■ What the task requires
Among the lines of data below, reproduce only those from the one with "Species: Homo sapiens" through the one with "- CDH3 (cadherin 3)", exactly as they stand, both ends included.

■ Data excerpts
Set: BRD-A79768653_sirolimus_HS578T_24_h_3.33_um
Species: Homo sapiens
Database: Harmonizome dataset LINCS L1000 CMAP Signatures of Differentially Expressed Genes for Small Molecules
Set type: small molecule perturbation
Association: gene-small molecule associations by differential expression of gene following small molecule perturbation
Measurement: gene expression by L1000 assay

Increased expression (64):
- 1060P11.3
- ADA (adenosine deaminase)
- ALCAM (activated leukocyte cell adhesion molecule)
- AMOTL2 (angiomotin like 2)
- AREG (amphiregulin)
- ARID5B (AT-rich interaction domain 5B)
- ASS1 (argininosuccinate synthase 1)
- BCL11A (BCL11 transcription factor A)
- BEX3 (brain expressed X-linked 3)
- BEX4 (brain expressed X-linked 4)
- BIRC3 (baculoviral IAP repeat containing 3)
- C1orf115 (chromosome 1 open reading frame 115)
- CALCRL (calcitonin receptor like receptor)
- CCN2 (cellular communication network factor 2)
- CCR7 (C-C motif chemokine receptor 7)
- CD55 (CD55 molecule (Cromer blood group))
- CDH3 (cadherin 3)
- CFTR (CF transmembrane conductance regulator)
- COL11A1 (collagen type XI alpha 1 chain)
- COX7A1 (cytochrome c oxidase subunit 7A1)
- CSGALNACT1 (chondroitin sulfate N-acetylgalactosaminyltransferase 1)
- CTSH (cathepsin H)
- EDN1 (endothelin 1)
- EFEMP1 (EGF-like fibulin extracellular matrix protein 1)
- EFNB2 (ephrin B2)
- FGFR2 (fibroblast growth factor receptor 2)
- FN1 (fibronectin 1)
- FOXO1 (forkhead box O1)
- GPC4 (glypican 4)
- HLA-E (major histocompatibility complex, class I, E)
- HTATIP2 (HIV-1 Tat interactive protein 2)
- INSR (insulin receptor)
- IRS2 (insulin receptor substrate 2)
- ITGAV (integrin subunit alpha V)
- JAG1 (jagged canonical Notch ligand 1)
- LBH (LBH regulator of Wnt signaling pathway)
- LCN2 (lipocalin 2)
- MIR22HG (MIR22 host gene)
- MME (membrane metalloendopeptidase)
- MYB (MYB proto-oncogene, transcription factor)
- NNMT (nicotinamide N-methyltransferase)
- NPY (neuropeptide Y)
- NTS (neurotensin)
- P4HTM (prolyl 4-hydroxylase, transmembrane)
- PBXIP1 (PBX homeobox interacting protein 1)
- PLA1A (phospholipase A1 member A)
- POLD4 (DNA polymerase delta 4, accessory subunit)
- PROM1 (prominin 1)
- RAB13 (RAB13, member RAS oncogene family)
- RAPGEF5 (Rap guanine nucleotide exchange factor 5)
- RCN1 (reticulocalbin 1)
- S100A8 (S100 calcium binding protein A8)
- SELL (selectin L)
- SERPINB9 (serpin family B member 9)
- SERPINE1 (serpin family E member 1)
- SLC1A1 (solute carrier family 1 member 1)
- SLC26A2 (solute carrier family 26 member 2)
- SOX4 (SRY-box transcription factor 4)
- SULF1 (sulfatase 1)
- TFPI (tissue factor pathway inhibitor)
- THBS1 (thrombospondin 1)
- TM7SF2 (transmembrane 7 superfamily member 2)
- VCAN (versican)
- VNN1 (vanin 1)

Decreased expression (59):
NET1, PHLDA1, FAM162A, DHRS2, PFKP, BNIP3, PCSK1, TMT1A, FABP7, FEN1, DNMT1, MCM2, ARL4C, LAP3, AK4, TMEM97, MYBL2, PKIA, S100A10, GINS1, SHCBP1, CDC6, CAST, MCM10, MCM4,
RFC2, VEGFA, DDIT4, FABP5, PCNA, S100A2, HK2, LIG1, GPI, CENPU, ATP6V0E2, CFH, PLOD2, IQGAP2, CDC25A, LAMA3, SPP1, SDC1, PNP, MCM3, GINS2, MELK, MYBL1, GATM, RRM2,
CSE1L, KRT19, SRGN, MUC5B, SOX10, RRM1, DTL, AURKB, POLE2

■ Result of this task
Species: Homo sapiens
Database: Harmonizome dataset LINCS L1000 CMAP Signatures of Differentially Expressed Genes for Small Molecules
Set type: small molecule perturbation
Association: gene-small molecule associations by differential expression of gene following small molecule perturbation
Measurement: gene expression by L1000 assay

Increased expression (64):
- 1060P11.3
- ADA (adenosine deaminase)
- ALCAM (activated leukocyte cell adhesion molecule)
- AMOTL2 (angiomotin like 2)
- AREG (amphiregulin)
- ARID5B (AT-rich interaction domain 5B)
- ASS1 (argininosuccinate synthase 1)
- BCL11A (BCL11 transcription factor A)
- BEX3 (brain expressed X-linked 3)
- BEX4 (brain expressed X-linked 4)
- BIRC3 (baculoviral IAP repeat containing 3)
- C1orf115 (chromosome 1 open reading frame 115)
- CALCRL (calcitonin receptor like receptor)
- CCN2 (cellular communication network factor 2)
- CCR7 (C-C motif chemokine receptor 7)
- CD55 (CD55 molecule (Cromer blood group))
- CDH3 (cadherin 3)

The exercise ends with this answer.